**PROBLEM REQUIREMENTS**
Your job is to restate each entry word for word.

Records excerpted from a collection
----------

Column: gm130-S2.xls-Baek_mir1-Unnamed_1
Caption: the laboratory after an overnight fast. Subjects did not take their usual medication for **2**  Additional file 2miRNA lists and subject demographics  Click here for file
Genes (219): FUBP1, MRPS27, RAB8A, ABCE1, GNPNAT1, HNRNPA1, WIZ, EIF5, CAND1, HADH, CEBPZ, DPF2, SCAF11, SEC61A1, SEC63, MRPL19, ARF4, DDX3X, KIF2A, GLS, PPIB, SMARCB1, DNAJC11, HACD3, PSMD8, ALDH3A2, SP1, SEC62, VEZF1, VASP, SFPQ, UQCC1, PTPN1, NMT1, BET1, PICALM, MED14, HP1BP3, GMFB, EIF2S1, CAPRIN1, TMED5, ALG2, EHD2, SLC25A22, ABCC1, ZNF326, SNTB2, CDC42, CSRP1, KRAS, RPA1, FAF2, SLC25A43, TERF2, NECAP2, PHC2, FUBP3, LUC7L3, G6PD, AP2B1, BRI3BP, ATP6V1B2, EIF2S3, ABCF2, ACTB, SUZ12, NUP50, CORO1C, ANP32B, COIL, CLN6, POLR2K, SMARCE1, CNOT1, NUCLEOLIN, ZYX, YWHAZ, YWHAQ, ARL8B, CDK4, CORO1B, OXCT1, ATP6V0A1, DHX15, BCAP29, CHRAC1, NBN, MKI67, COPA, ZC3H14, PDCD10, FOXK1, TMX1, ACOX1, DNAJB1, SNRPG, RAB22A, ASH2L, ATP6V0C, ZBTB38, GNB4, HNRNPA3, MRPL49, SEPTIN11, MATR3, SZT2, CTBP2, SIGMAR1, ARPC3, PALLD, UQCRB, DARS2, CRTAP, SYNE2, YES1, ABCB7, CTTN, RAP1A, ADAR, RNGTT, TBP, ARPC1A, SPIN1, OSBPL8, GNAI3, DHCR24, SAP30BP, MTX1, SMARCC1, VPS45, GPD2, IDH3A, SUDS3, CDC50A, KYAT3, ZC3HAV1, RAVER1, CAV2, TACO1, RAD50, RPRD1A, CNN3, ZNF148, SMARCA4, HSD17B11, BST2, CLTC, SRSF3, COLGALT1, ANP32E, CNP, CHD6, CUL3, TPM3, GNB1, SGF29, LETM1, G3BP2, SEPTIN6, LRRC8A, ALDH3A1, RRBP1, RNF40, CALM1, PHF14, MCU, EPB41L2, EIF1AX, PURG, TRA2B, SMC4, ACTN2, PXDN, MAGT1, NELFCD, NMT2, ZNF281, PDHA1, FGFR1, DLD, CRYZ, CERS2, ARCN1, DIDO1, PTBP1, CYB5B, SNRPE, WDR1, RAP1B, MRPS25, SSR1, ITPR2, MOV10, KTN1, HSPD1, NME1-NME2, ANXA2, KDELR2, TPM4, CD2AP, CAPZA1, CPSF6, ASPH, SLC7A11, RALA, SRSF9, LCP1, DOLPP1, SFXN1, DDX5, CYFIP2, HSP90B1, RAB8B, CAMK2G, YTHDC1, CYFIP1, PARVA, SLC25A1

Column: gm130-S2.xls-Baek_mir1-Unnamed_20
Caption: the laboratory after an overnight fast. Subjects did not take their usual medication for **2**  Additional file 2miRNA lists and subject demographics  Click here for file
Genes (62): RAP1B, CNN3, NUCLEOLIN, PPIB, ARPC1A, ANXA2, KTN1, DDX3X, BET1, RNGTT, SEC61A1, CORO1C, CALM1, CORO1B, DDX5, PTPN1, NUP50, SCAF11, SMARCB1, SRSF3, ANP32B, HSPD1, WDR1, CDC42, RNF40, ABCB7, YWHAZ, YES1, SEC62, YWHAQ, ATP6V1B2, CEBPZ, GNPNAT1, SEC63, RAP1A, GNB1, ZNF281, MATR3, CD2AP, SRSF9, RRBP1, HNRNPA3, TRA2B, ARF4, DHX15, ZNF148, TBP, ASH2L, ARCN1, ADAR, SLC25A1, PHC2, CLTC, PTBP1, RALA, NMT2, PDCD10, ATP6V0C, G6PD, GPD2, LETM1, PICALM

Column: gm130-S2.xls-Baek_mir124-Unnamed_1
Caption: the laboratory after an overnight fast. Subjects did not take their usual medication for **2**  Additional file 2miRNA lists and subject demographics  Click here for file
Genes (145): RIOX2, TJP1, SMU1, GTF3C5, PTBP3, LIMCH1, ACTN4, GNB4, CDK12, RCL1, KPNA4, RPL22, EIF3B, HADHA, RAI14, VIM, ABLIM3, PTBP2, SMAD4, TPM1, SRSF5, SUMO1, RPS23, CDK4, SP3, CD59, LUC7L2, GNAL, NT5E, MSN, LMNA, SPIN1, CPSF4, IGF2BP1, TIMM13, AURKA, FRG1, GNA13, DDX3X, PDLIM5, EZH2, PARP1, ZNF148, SEH1L, NSUN2, ZCCHC17, QKI, AHNAK2, EFHD2, RFX1, GNAI3, SNX9, TLN1, POLR1F, PTBP1, DNM2, RCC2, PRPF38B, SNRPE, MPHOSPH6, COL12A1, EBF1, MAGOHB, KAT7, MACF1, NKRF, HDLBP, SDAD1, CRTAP, G3BP1, FMR1, CDK2, ENAH, MYH9, CAV1, SMARCC1, ETV6, PLOD3, STOM, WTAP, PPIF, FXR1, DDX6, PLEC, NFIX, ERCC3, LARP1, MDN1, TIA1, RNMT, TFAP4, GNAI2, KRR1, PALMD, SP1, CDCA7L, CSDE1, CLIC4, FRAS1, VEZF1, COLGALT1, HNRNPU, ARPC1B, CBFB, XPO5, RAVER1, NOL10, GRSF1, NFIB, KANK2, MYCBP, SCAF11, SYMPK, GMFB, EIF2S1, MAPRE1, CREB1, TEAD1, TRIM25, TOPBP1, SREK1, BRD4, G3BP2, CD44, TOX, EXOSC2, DDX52, ACTR8, BEND3, UBTF, SEPTIN11, TRA2B, PDLIM7, ANXA5, NIP7, GATAD2B, MYH10, SEPTIN9, NMNAT1, NUMA1, SF3A1, HMGXB4, GNL3L, RPL28, ABCF2

Column: gm130-S2.xls-Baek_mir124-Unnamed_20
Caption: the laboratory after an overnight fast. Subjects did not take their usual medication for **2**  Additional file 2miRNA lists and subject demographics  Click here for file
Genes (54): MAPRE1, ZNF148, COL12A1, EZH2, KPNA4, FMR1, TOX, PTBP1, HADHA, DDX6, ACTN4, SREK1, MYH9, MYCBP, ENAH, TEAD1, CBFB, TLN1, GRSF1, GNAI3, SP1, TFAP4, DDX3X, XPO5, PTBP3, CREB1, MACF1, GNA13, LMNA, SP3, GMFB, RFX1, PLEC, KAT7, SDAD1, LUC7L2, NUMA1, PLOD3, GNAL, RAVER1, PPIF, NFIX, PTBP2, NFIB, DNM2, HMGXB4, QKI, MYH10, RAI14, WTAP, CAV1, GNAI2, VIM, ANXA5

----------

**SOLUTION TO THIS EXERCISE**
Column: gm130-S2.xls-Baek_mir1-Unnamed_1
Caption: the laboratory after an overnight fast. Subjects did not take their usual medication for **2**  Additional file 2miRNA lists and subject demographics  Click here for file
Genes (219): FUBP1, MRPS27, RAB8A, ABCE1, GNPNAT1, HNRNPA1, WIZ, EIF5, CAND1, HADH, CEBPZ, DPF2, SCAF11, SEC61A1, SEC63, MRPL19, ARF4, DDX3X, KIF2A, GLS, PPIB, SMARCB1, DNAJC11, HACD3, PSMD8, ALDH3A2, SP1, SEC62, VEZF1, VASP, SFPQ, UQCC1, PTPN1, NMT1, BET1, PICALM, MED14, HP1BP3, GMFB, EIF2S1, CAPRIN1, TMED5, ALG2, EHD2, SLC25A22, ABCC1, ZNF326, SNTB2, CDC42, CSRP1, KRAS, RPA1, FAF2, SLC25A43, TERF2, NECAP2, PHC2, FUBP3, LUC7L3, G6PD, AP2B1, BRI3BP, ATP6V1B2, EIF2S3, ABCF2, ACTB, SUZ12, NUP50, CORO1C, ANP32B, COIL, CLN6, POLR2K, SMARCE1, CNOT1, NUCLEOLIN, ZYX, YWHAZ, YWHAQ, ARL8B, CDK4, CORO1B, OXCT1, ATP6V0A1, DHX15, BCAP29, CHRAC1, NBN, MKI67, COPA, ZC3H14, PDCD10, FOXK1, TMX1, ACOX1, DNAJB1, SNRPG, RAB22A, ASH2L, ATP6V0C, ZBTB38, GNB4, HNRNPA3, MRPL49, SEPTIN11, MATR3, SZT2, CTBP2, SIGMAR1, ARPC3, PALLD, UQCRB, DARS2, CRTAP, SYNE2, YES1, ABCB7, CTTN, RAP1A, ADAR, RNGTT, TBP, ARPC1A, SPIN1, OSBPL8, GNAI3, DHCR24, SAP30BP, MTX1, SMARCC1, VPS45, GPD2, IDH3A, SUDS3, CDC50A, KYAT3, ZC3HAV1, RAVER1, CAV2, TACO1, RAD50, RPRD1A, CNN3, ZNF148, SMARCA4, HSD17B11, BST2, CLTC, SRSF3, COLGALT1, ANP32E, CNP, CHD6, CUL3, TPM3, GNB1, SGF29, LETM1, G3BP2, SEPTIN6, LRRC8A, ALDH3A1, RRBP1, RNF40, CALM1, PHF14, MCU, EPB41L2, EIF1AX, PURG, TRA2B, SMC4, ACTN2, PXDN, MAGT1, NELFCD, NMT2, ZNF281, PDHA1, FGFR1, DLD, CRYZ, CERS2, ARCN1, DIDO1, PTBP1, CYB5B, SNRPE, WDR1, RAP1B, MRPS25, SSR1, ITPR2, MOV10, KTN1, HSPD1, NME1-NME2, ANXA2, KDELR2, TPM4, CD2AP, CAPZA1, CPSF6, ASPH, SLC7A11, RALA, SRSF9, LCP1, DOLPP1, SFXN1, DDX5, CYFIP2, HSP90B1, RAB8B, CAMK2G, YTHDC1, CYFIP1, PARVA, SLC25A1

Column: gm130-S2.xls-Baek_mir1-Unnamed_20
Caption: the laboratory after an overnight fast. Subjects did not take their usual medication for **2**  Additional file 2miRNA lists and subject demographics  Click here for file
Genes (62): RAP1B, CNN3, NUCLEOLIN, PPIB, ARPC1A, ANXA2, KTN1, DDX3X, BET1, RNGTT, SEC61A1, CORO1C, CALM1, CORO1B, DDX5, PTPN1, NUP50, SCAF11, SMARCB1, SRSF3, ANP32B, HSPD1, WDR1, CDC42, RNF40, ABCB7, YWHAZ, YES1, SEC62, YWHAQ, ATP6V1B2, CEBPZ, GNPNAT1, SEC63, RAP1A, GNB1, ZNF281, MATR3, CD2AP, SRSF9, RRBP1, HNRNPA3, TRA2B, ARF4, DHX15, ZNF148, TBP, ASH2L, ARCN1, ADAR, SLC25A1, PHC2, CLTC, PTBP1, RALA, NMT2, PDCD10, ATP6V0C, G6PD, GPD2, LETM1, PICALM

Column: gm130-S2.xls-Baek_mir124-Unnamed_1
Caption: the laboratory after an overnight fast. Subjects did not take their usual medication for **2**  Additional file 2miRNA lists and subject demographics  Click here for file
Genes (145): RIOX2, TJP1, SMU1, GTF3C5, PTBP3, LIMCH1, ACTN4, GNB4, CDK12, RCL1, KPNA4, RPL22, EIF3B, HADHA, RAI14, VIM, ABLIM3, PTBP2, SMAD4, TPM1, SRSF5, SUMO1, RPS23, CDK4, SP3, CD59, LUC7L2, GNAL, NT5E, MSN, LMNA, SPIN1, CPSF4, IGF2BP1, TIMM13, AURKA, FRG1, GNA13, DDX3X, PDLIM5, EZH2, PARP1, ZNF148, SEH1L, NSUN2, ZCCHC17, QKI, AHNAK2, EFHD2, RFX1, GNAI3, SNX9, TLN1, POLR1F, PTBP1, DNM2, RCC2, PRPF38B, SNRPE, MPHOSPH6, COL12A1, EBF1, MAGOHB, KAT7, MACF1, NKRF, HDLBP, SDAD1, CRTAP, G3BP1, FMR1, CDK2, ENAH, MYH9, CAV1, SMARCC1, ETV6, PLOD3, STOM, WTAP, PPIF, FXR1, DDX6, PLEC, NFIX, ERCC3, LARP1, MDN1, TIA1, RNMT, TFAP4, GNAI2, KRR1, PALMD, SP1, CDCA7L, CSDE1, CLIC4, FRAS1, VEZF1, COLGALT1, HNRNPU, ARPC1B, CBFB, XPO5, RAVER1, NOL10, GRSF1, NFIB, KANK2, MYCBP, SCAF11, SYMPK, GMFB, EIF2S1, MAPRE1, CREB1, TEAD1, TRIM25, TOPBP1, SREK1, BRD4, G3BP2, CD44, TOX, EXOSC2, DDX52, ACTR8, BEND3, UBTF, SEPTIN11, TRA2B, PDLIM7, ANXA5, NIP7, GATAD2B, MYH10, SEPTIN9, NMNAT1, NUMA1, SF3A1, HMGXB4, GNL3L, RPL28, ABCF2

Column: gm130-S2.xls-Baek_mir124-Unnamed_20
Caption: the laboratory after an overnight fast. Subjects did not take their usual medication for **2**  Additional file 2miRNA lists and subject demographics  Click here for file
Genes (54): MAPRE1, ZNF148, COL12A1, EZH2, KPNA4, FMR1, TOX, PTBP1, HADHA, DDX6, ACTN4, SREK1, MYH9, MYCBP, ENAH, TEAD1, CBFB, TLN1, GRSF1, GNAI3, SP1, TFAP4, DDX3X, XPO5, PTBP3, CREB1, MACF1, GNA13, LMNA, SP3, GMFB, RFX1, PLEC, KAT7, SDAD1, LUC7L2, NUMA1, PLOD3, GNAL, RAVER1, PPIF, NFIX, PTBP2, NFIB, DNM2, HMGXB4, QKI, MYH10, RAI14, WTAP, CAV1, GNAI2, VIM, ANXA5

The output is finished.